Diese wenige Zeilen lange Definition eines Wissenschaftlers seiner eigenen Disziplin aufmerksam zu lesen, erübrigt eigentlich diese unendlichen Diskussionen darüber, was HKM angeblich sei, oder wie sie zu sein hätte. Es ist wirklich kein Kunststück sich an der Quelle zu informieren.

Uwe Becker, Exegese des alten Testaments, dritte Auflage 2011, S. 141 hat geschrieben:Zur biblischen Theologie und kanonischen Schriftauslegung

Unter Biblischer Theologie verstand man zunächst - in Abgrenzung zur Dogmatik - die in der Bibel enthaltene Theologie. Heute wird unter diesem Begriff demgegenüber die Frage nach der Einheit der Bibel beider Testamente diskutiert: In welchem Verhältnis stehen Altes und Neues Testament zueinander? Und welcher alttestamentliche Kanon ist maßgebend: der im Neuen Testament rezipierte griechische Kanon (Septuaginta) oder der hebräisch-aramäische? Gibt es eine einheitliche "gesamtbiblische Theologie", eine Theologie des christlichen Kanons? Wie ist der gesamtbiblische Kanon theologisch zu würdigen? Ist allein die kanonische, sozusagen die kirchlich rezipierte Endgestalt das Maß aller Dinge, wie vor allem B.S. Childs meint? So wird neuerdings in produktiver Fortführung der Gedanken B.S. Childs' vornehmlich in der katholischen Exegese eine neue "kanonische Schriftauslegung" zum Programm erhoben, die den kirchlich rezipierten Bibelkanon theologisch ernst nimmt und zum Auslegungshorizont macht (vgl. G. Steins). Im Grunde werden damit Gedanken der "Biblischen Theologie" wieder aufgenommen und kanontheologisch ausgebaut. Gelegentlich wird der kanontheologische Zugang auch mit einer dezidierten Kritik am "herkömmlichen" exegetischen Instrumentarium verbunden (vgl. die Diskussion bei W. Gross, Biblisch Theologische Auslegung).
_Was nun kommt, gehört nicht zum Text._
EC 1.8.1.B1: thioredoxin glutathione reductase (BRENDA) (part 1 of 4)
Synonyms: cTGR, DmTrxR, EgTGR, mTGR, SmTGR, TGR, thioredoxin glutathione reductase, thioredoxin-glutathione reductase, thioredoxin/glutathione reductase
BRENDA pathways: glutathione metabolism
KEGG pathways: Glutathione metabolism
MetaCyc pathways: glutathione-peroxide redox reactions; thioredoxin pathway

Protein:
- Mus musculus, Taenia crassiceps, Schistosoma mansoni, Bos taurus, Danio rerio, Gallus gallus, Homo sapiens, no activity in Caenorhabditis elegans, no activity in Canis familiaris, no activity in Drosophila melanogaster, no activity in Sus scrofa, Pan troglodytes, Rattus norvegicus, Takifugu rubripes, Tetraodon nigroviridis, Xenopus laevis, Drosophila melanogaster, Echinococcus granulosus, Schistosoma japonicum, Taenia solium, Fasciola gigantica, Schistosoma haematobium [Su 2005, Rendon 2004, Lea 2008, Sun 2005, Huang 2008, Bonilla 2008, Sayed 2008, Kuntz Angela 2007, Simeonov 2008, Angelucci 2008, Huang 2011, Cao 2013, Bonilla 2011, Guevara-Flores 2010, Song 2012, Wu 2017, Plancarte 2015, Li 2015, Gupta 2016, El Gendy 2013, Martinez-Gonzalez 2015, Changklungmoa 2015, Gaba 2014, Lyu 2020, Tripathi 2020]
- further papers [Kalita 2018a, Kalita 2019, Kalita 2018b, Rendon 2018, Guevara-Flores 2019]
- A0A3Q0KFL1; Schistosoma mansoni [Fata 2021]
- A0A6C0NKS2; Opisthorchis viverrini [Prum 2020]
- F8QQF4; Echinococcus granulosus [Saiz 2014]
- Q5DE05; Schistosoma japonicum [Li 2014]
- tgr (A8E0R8); Fasciola hepatica [Maggioli 2011]
- TGR (B5THG7); Schistosoma japonicum [Han 2012, Huang 2015]
- TGR (Q869D6), TGR (Q869D7); Echinococcus granulosus [Agorio 2003, Salinas 2004]
- TGR (Q869D7); Echinococcus granulosus [Salinas 2017]
- TGR (Q962Y6); Schistosoma mansoni [Alger 2002, Salinas 2004, Prast-Nielsen 2011, Huang 2015, Silvestri 2018]
- TXNRD3 (Q86VQ6); Homo sapiens [Brandstaedter 2018]
- Txnrd3 (Q99MD6); Mus musculus [Dobrovolska 2012]
- Txnrd3 (Q99MD6) (fragment; male BALB/c mice); Mus musculus [Jurado 2003]

Natural substrates and products:
- the parasite-specific enzyme thioredoxin glutathione reductase is a component of the defense system; Schistosoma mansoni [Lea 2008]
- 2 GSH + NADP+ -> GSSG + NADPH + H+; Schistosoma japonicum [Cao 2013, Song 2012]
- glutathione disulfide + NADPH + H+ -> 2 glutathione + NADP+; Opisthorchis viverrini, Echinococcus granulosus, Fasciola gigantica, Taenia crassiceps, Homo sapiens [Prum 2020, Salinas 2017, Kalita 2018b, Rendon 2018, Brandstaedter 2018]
- glutathione disulfide + NADPH + H+ -> 2 glutathione + NADP+ (the enzyme of the parasite essential for the survival of schistosomes in the mammalian host); Schistosoma mansoni [Lyu 2020]
- glutathione disulfide + NADPH + H+ -> 2 glutathione + NADP+ (the enzyme plays an essential role in maintaining the redox homeostasis and antioxidant defenses in the parasite Fasciola gigantica. Parasitic flukes have a limited set of antioxidant proteins in contrast to their mammalian hosts. In platyhelminthic parasites, the two systems (glutathione/glutaredoxin system and thioredoxin system) are replaced by a single system of a multifunctional flavin containing chimeric selenoenzyme known as thioredoxin glutathione reductase, which donates electrons to both thioredoxin disulfide and glutathione disulfide in these parasites); Fasciola gigantica [Kalita 2019]
- GSSG + NADPH + H+ -> GSH + NADP+; Schistosoma mansoni, Fasciola hepatica, Echinococcus granulosus, Taenia crassiceps, Schistosoma japonicum, Mus musculus [Huang 2011, Prast-Nielsen 2011, Maggioli 2011, Bonilla 2011, Guevara-Flores 2010, Song 2012, Dobrovolska 2012]
- thioredoxin + NADP+ -> thioredoxin disulfide + NADPH + H+; Schistosoma japonicum [Cao 2013]
- thioredoxin disulfide + NADPH + H+ -> thioredoxin + NADP+; Schistosoma mansoni, Fasciola hepatica, Echinococcus granulosus, Taenia crassiceps, Schistosoma japonicum, Mus musculus, Opisthorchis viverrini, Fasciola gigantica, Homo sapiens [Huang 2011, Prast-Nielsen 2011, Maggioli 2011, Bonilla 2011, Guevara-Flores 2010, Song 2012, Dobrovolska 2012, Prum 2020, Salinas 2017, Kalita 2019, Kalita 2018b, Rendon 2018, Brandstaedter 2018]
- thioredoxin disulfide + NADPH + H+ -> thioredoxin + NADP+ (the enzyme of the parasite essential for the survival of schistosomes in the mammalian host); Schistosoma mansoni [Lyu 2020]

Die hier angesprochenen Fragen haben einerseits direkt mit dem hermeneutischen Problem des Alten Testaments zu tun, führen andererseits aber schon in gesamttheologische Fragen hinein: Welche Rolle spielt die Bibel in beiderlei Gestalt in der christlichen Theologie und Kirche? Wie verhalten sich Exegese und systematische bzw. dogmatische Theologie zueinander? Die Antworten hierauf dürften je nach konfessionellem oder persönlichem Standort sehr vielfältig ausfallen. Sie mögen zu einem guten Teil dem vielfältigen Zeugnis der Bibel - zumal des Alten Testaments - selbst entsprechen, das sich jeder vorschnellen Harmonisierung entzieht. Wenn es der historisch-kritischen Exegese gelingt, dieses Zeugnis offenzulegen und zu vergegenwärtigen, hat sie ihr Ziel erreicht.